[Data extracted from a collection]
# Caprolactam degradation - Sinorhizobium meliloti RMO17
KEGG pathway smer00930
Organism: Sinorhizobium meliloti RMO17 (Prokaryotes > Bacteria > Alphaproteobacteria > Sinorhizobium)
Class: Metabolism > Xenobiotics biodegradation and metabolism

Reactions
epsilon-Caprolactone => 6-Hydroxyhexanoic acid. epsilon-Caprolactone + H2O <=> 6-Hydroxyhexanoic acid (R03751, EC 3.1.1.17). Catalysed by gluconolactonase: DU99_24895, DU99_31065.
5-Carboxy-2-pentenoyl-CoA => (3S)-3-Hydroxyadipyl-CoA. 5-Carboxy-2-pentenoyl-CoA + H2O <=> (3S)-3-Hydroxyadipyl-CoA (R06942, EC 4.2.1.17). Catalysed by enoyl-CoA hydratase: DU99_01965; 3-hydroxyacyl-CoA dehydrogenase / enoyl-CoA hydratase / 3-hydroxybutyryl-CoA epimerase: DU99_02810.
(3S)-3-Hydroxyadipyl-CoA => 3-Oxoadipyl-CoA. (3S)-3-Hydroxyadipyl-CoA + NAD+ <=> 3-Oxoadipyl-CoA + NADH + H+ (R06941, EC 1.1.1.35). Catalysed by 3-hydroxyacyl-CoA dehydrogenase / enoyl-CoA hydratase / 3-hydroxybutyryl-CoA epimerase: DU99_02810.
# Carbon fixation in photosynthetic organisms - Streptococcus pneumoniae gamPNI0373 (virulent serotype 1)
KEGG pathway spng00710
Organism: Streptococcus pneumoniae gamPNI0373 (virulent serotype 1) (Prokaryotes > Bacteria > Bacilli > Streptococcus)
Class: Metabolism > Energy metabolism

Reductive pentose phosphate cycle (Calvin cycle) (module M00165, partly present)
Step 1: CO2 + D-Ribulose 1,5-bisphosphate => 3-Phospho-D-glycerate. Reaction R00024. No gene of this genome is placed on this step.
Step 2: 3-Phospho-D-glycerate => 3-Phospho-D-glyceroyl phosphate. ATP + 3-Phospho-D-glycerate <=> ADP + 3-Phospho-D-glyceroyl phosphate (R01512, EC 2.7.2.3). Catalysed by phosphoglycerate kinase: HMPREF1038_00532.
Step 3: 3-Phospho-D-glyceroyl phosphate => D-Glyceraldehyde 3-phosphate. D-Glyceraldehyde 3-phosphate + Orthophosphate + NAD+ <=> 3-Phospho-D-glyceroyl phosphate + NADH + H+ (R01061, EC 1.2.1.12). Catalysed by glyceraldehyde 3-phosphate dehydrogenase (phosphorylating): gapA (HMPREF1038_02008).
Step 4: D-Glyceraldehyde 3-phosphate <=> Glycerone phosphate (R01015, EC 5.3.1.1). Catalysed by triosephosphate isomerase (TIM): HMPREF1038_01559.
Step 5: D-Glyceraldehyde 3-phosphate + Glycerone phosphate => D-Fructose 1,6-bisphosphate. D-Fructose 1,6-bisphosphate <=> Glycerone phosphate + D-Glyceraldehyde 3-phosphate (R01068, EC 4.1.2.13). Catalysed by fructose-bisphosphate aldolase, class II: HMPREF1038_00627.
Step 6: D-Fructose 1,6-bisphosphate => D-Fructose 6-phosphate. Reaction R00762. No gene of this genome is placed on this step.
Step 7: D-Fructose 6-phosphate + D-Glyceraldehyde 3-phosphate <=> D-Erythrose 4-phosphate + D-Xylulose 5-phosphate (R01067, EC 2.2.1.1). Catalysed by transketolase: tktC (HMPREF1038_02143), tktN (HMPREF1038_02144), HMPREF1038_02025, tktA (HMPREF1038_01602).
Step 8: D-Erythrose 4-phosphate + Glycerone phosphate => Sedoheptulose 1,7-bisphosphate. Sedoheptulose 1,7-bisphosphate <=> Glycerone phosphate + D-Erythrose 4-phosphate (R01829, EC 4.1.2.13). Catalysed by fructose-bisphosphate aldolase, class II: HMPREF1038_00627.
Step 9: From the product of step 7: D-Erythrose 4-phosphate + D-Fructose 6-phosphate => Sedoheptulose 7-phosphate + D-Glyceraldehyde 3-phosphate. Reaction R08575. No gene of this genome is placed on this step.
Step 10: From the product of step 8: Sedoheptulose 1,7-bisphosphate => Sedoheptulose 7-phosphate. Reaction R01845. No gene of this genome is placed on this step.
Step 11: Sedoheptulose 7-phosphate + D-Glyceraldehyde 3-phosphate <=> D-Ribose 5-phosphate + D-Xylulose 5-phosphate (R01641, EC 2.2.1.1). Catalysed by transketolase: tktC, tktN, HMPREF1038_02025, tktA.
Step 12: D-Ribose 5-phosphate <=> D-Ribulose 5-phosphate (R01056, EC 5.3.1.6). Catalysed by ribose 5-phosphate isomerase A: HMPREF1038_00838.
Step 13: From the product of step 11: D-Xylulose 5-phosphate => D-Ribulose 5-phosphate. D-Ribulose 5-phosphate <=> D-Xylulose 5-phosphate (R01529, EC 5.1.3.1). Catalysed by ribulose-phosphate 3-epimerase: rpe (HMPREF1038_01964).
Step 14: D-Ribulose 5-phosphate => D-Ribulose 1,5-bisphosphate. Reaction R01523. No gene of this genome is placed on this step.

Further reactions
  Phosphoenolpyruvate => Oxaloacetate. Orthophosphate + Oxaloacetate <=> H2O + Phosphoenolpyruvate + CO2 (R00345, EC 4.1.1.31). Catalysed by phosphoenolpyruvate carboxylase: ppc (HMPREF1038_01112).
Phospholipid Biosynthesis CL(10:0/18:1(9Z)/10:0/18:1(9Z)) (SMP0559101)

Organism: Bacteroides graminisolvens DSM 19988 = JCM 15093
Category: Metabolite Pathway / Metabolic
Propagated by homology from SMP0001771

Description:
Phospholipids are membrane components in E. coli. The major phospholipids of E. coli are phosphatidylethanolamine, phosphatidylglycerol, and cardiolipin. All phospholipids contain sn-glycerol-3-phosphate esterified with fatty acids at the sn-1 and sn-2 positions. The reaction starts from a glycerone phosphate (dihydroxyacetone phosphate) produced in glycolysis. The glycerone phosphate is transformed into an sn-glycerol 3-phosphate (glycerol 3 phosphate) by NADPH-driven glycerol-3-phosphate dehydrogenase. sn-Glycerol 3-phosphate is transformed to a 1-acyl-sn-glycerol 3-phosphate (lysophosphatidic acid). This can be achieved by an sn-glycerol-3-phosphate acyltransferase that interacts either with a long-chain acyl-CoA or with an acyl-[acp]. The 1-acyl-sn-glycerol 3-phosphate is transformed into a 1,2-diacyl-sn-glycerol 3-phosphate (phosphatidic acid) through a 1-acylglycerol-3-phosphate O-acyltransferase. This compound is then converted into a CPD-diacylglycerol through a CTP phosphatidate cytididyltransferase. CPD-diacylglycerol can be transformed either into an L-1-phosphatidylserine or an L-1-phosphatidylglycerol-phosphate through a phosphatidylserine synthase or a phosphatidylglycerophosphate synthase, respectively. The L-1-phosphatidylserine transforms into L-1-phosphatidylethanolamine through a phosphatidylserine decarboxylase. On the other hand, L-1-phosphatidylglycerol-phosphate gets transformed into an L-1-phosphatidyl-glycerol through a phosphatidylglycerophosphatase. These 2 products combine to produce a cardiolipin and an ethanolamine. The L-1 phosphatidyl-glycerol can also interact with cardiolipin synthase resulting in a glycerol and a cardiolipin.
Cysteine and methionine metabolism in an organism or community that the file does not name
Subsystem of model_Enovogranatense_leaf (Grupo-de-Diseno-de-Productos-y-Procesos/GEMs-E.-novogranatense), a genome-scale metabolic model of an organism or community that the file does not name. It holds 19 reactions and 38 genes.
The model file names no subsystems; reactions are grouped by the subsystem or pathway that their identifiers have in BiGG, VMH, KEGG or MetaCyc.

reaction | equation | compartment | EC | gene rule | PMID
rxn00126_n0: ATP:L-methione S-adenosyltransferase | H2O + ATP + L-Methionine <-> Phosphate + PPi + S-Adenosyl-L-methionine + H+ | n0 | 2.5.1.6 | KAJ8748655.1 or KAJ8754279.1 or KAJ8766447.1 or KAJ8899015.1 or KAJ8899668.1 | -
rxn00693_x0: 5-Methyltetrahydrofolate:L-homocysteine S-methyltransferase | Homocysteine + 5-Methyltetrahydrofolate <-> L-Methionine + Tetrahydrofolate | compartment x0 | 2.1.1.13 | KAJ8774630.1 | -
rxn02302_c0: O-Acetyl-L-homoserine succinate-lyase (adding cysteine) | L-Cysteine + O-Acetyl-L-homoserine <-> Acetate + H+ + Cystathionine | cytosol | 2.5.1.48 | KAJ8750205.1 | -
rxn05092_c0: 1,2-dihydroxy-5-(methylthio)pent-1-en-3-one:oxygen oxidoreductase | O2 + 1,2-dihydroxy-3-keto-5-methylthiopentene <-> Formate + 2 H+ + 4-methylthio 2-oxobutyrate | cytosol | 1.13.11.54 | KAJ8749468.1 or KAJ8765322.1 or KAJ8765811.1 or KAJ8765836.1 or KAJ8899479.1 | -
rxn05104_d0: S-Methyl-5-thio-D-ribulose-1-phosphate hydro-lyase | methylthioribulose-1-phosphate <-> H2O + 2,3-diketo5-methylthio-1-phosphopentane | d0 | 4.2.1.109 | KAJ8747568.1 or KAJ8747577.1 | -
rxn05105_d0: 2,3-diketo-5-methylthiopentyl-1-phosphate enolase | 2,3-diketo5-methylthio-1-phosphopentane <-> 2-Hydroxy-3-keto-5-methylthiopentenyl-1-phosphate | d0 | 3.1.3.77, 5.3.2.5 | KAJ8747568.1 or KAJ8747577.1 | -
rxn05106_d0: 2-hydroxy-3-keto-5-methylthiopentenyl-1-phosphate phophatase | H2O + 2-Hydroxy-3-keto-5-methylthiopentenyl-1-phosphate <-> Phosphate + 1,2-dihydroxy-3-keto-5-methylthiopentene | d0 | 3.1.3.77, 3.1.3.87 | KAJ8747568.1 or KAJ8747577.1 | -
rxn15166_d0: Beta-cystathionase | H2O + (2R)-2-azaniumyl-4-{[(2R)-2-azaniumyl-2-carboxylatoethyl]sulfanyl}butanoate <-> NH3 + Pyruvate + Homocysteine | d0 | 4.4.1.8 | KAJ8770431.1 | -
rxn00693_d0: 5-Methyltetrahydrofolate:L-homocysteine S-methyltransferase | Homocysteine + 5-Methyltetrahydrofolate <-> L-Methionine + Tetrahydrofolate | d0 | 2.1.1.13 | KAJ8774630.1 | -
rxn00126_c0: ATP:L-methione S-adenosyltransferase | H2O + ATP + L-Methionine -> Phosphate + PPi + S-Adenosyl-L-methionine + H+ | cytosol | 2.5.1.6 | KAJ8748655.1 or KAJ8754279.1 or KAJ8766447.1 or KAJ8899015.1 or KAJ8899668.1 | -
rxn00128_c0: S-Adenosyl-L-methionine methylthioadenosine-lyase | S-Adenosyl-L-methionine <-> H+ + 5-Methylthioadenosine + 1-Aminocyclopropane-1-carboxylate | cytosol | 4.4.1.14 | KAJ8748928.1 or KAJ8762518.1 or KAJ8765630.1 or KAJ8766703.1 or KAJ8766901.1 or KAJ8768550.1 or KAJ8769305.1 or KAJ8769306.1 or KAJ8769318.1 | -
rxn01021_c0: Methylthioadenosine methylthioribohydrolase | H2O + 5-Methylthioadenosine <-> Adenine + 5-Methylthio-D-ribose | cytosol | 3.2.2.16, 3.2.2.9 | KAJ8765135.1 or KAJ8767574.1 | -
rxn02894_c0: ATP:S5-methyl-5-thio-D-ribose 1-phosphotransferase | ATP + 5-Methylthio-D-ribose <-> ADP + H+ + methylthioribose-1-phosphate | cytosol | 2.7.1.100 | KAJ8766871.1 or KAJ8768994.1 or KAJ8769044.1 | -
rxn03057_c0: 5-Methylthio-5-deoxy-D-ribose-1-phosphate ketol-isomerase | methylthioribose-1-phosphate <-> methylthioribulose-1-phosphate | cytosol | 5.3.1.23 | KAJ8750698.1 | -
rxn05104_c0: S-Methyl-5-thio-D-ribulose-1-phosphate hydro-lyase | methylthioribulose-1-phosphate <-> H2O + 2,3-diketo5-methylthio-1-phosphopentane | cytosol | 4.2.1.109 | KAJ8747568.1 or KAJ8747577.1 | -
rxn00452_c0: S-Adenosyl-L-methionine:L-homocysteine S-methyltransferase | S-Adenosyl-L-methionine + Homocysteine <-> S-Adenosyl-homocysteine + L-Methionine + H+ | cytosol | 2.1.1.10 | KAJ8748291.1 or KAJ8749456.1 or KAJ8765826.1 or KAJ8774585.1 or KAJ8774630.1 | -
rxn00141_c0: S-Adenosyl-L-homocysteine hydrolase | H2O + S-Adenosyl-homocysteine <-> Homocysteine + Adenosine | cytosol | 3.3.1.1 | KAJ8752072.1 or KAJ8755433.1 or KAJ8774350.1 | -
rxn00693_c0: 5-Methyltetrahydrofolate:L-homocysteine S-methyltransferase | Homocysteine + 5-Methyltetrahydrofolate <-> L-Methionine + Tetrahydrofolate | cytosol | 2.1.1.13 | KAJ8774630.1 | -
rxn00456_c0: L-Methionine methanethiol-lyase (deaminating) | H2O + L-Methionine <-> NH3 + 2-Oxobutyrate + MTTL | cytosol | 4.4.1.11 | KAJ8768427.1 | -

__EXERCISE__:
Among the records, find every line with the word "meliloti" and copy it.

__ANSWER TO THE EXERCISE__:
# Caprolactam degradation - Sinorhizobium meliloti RMO17
Organism: Sinorhizobium meliloti RMO17 (Prokaryotes > Bacteria > Alphaproteobacteria > Sinorhizobium)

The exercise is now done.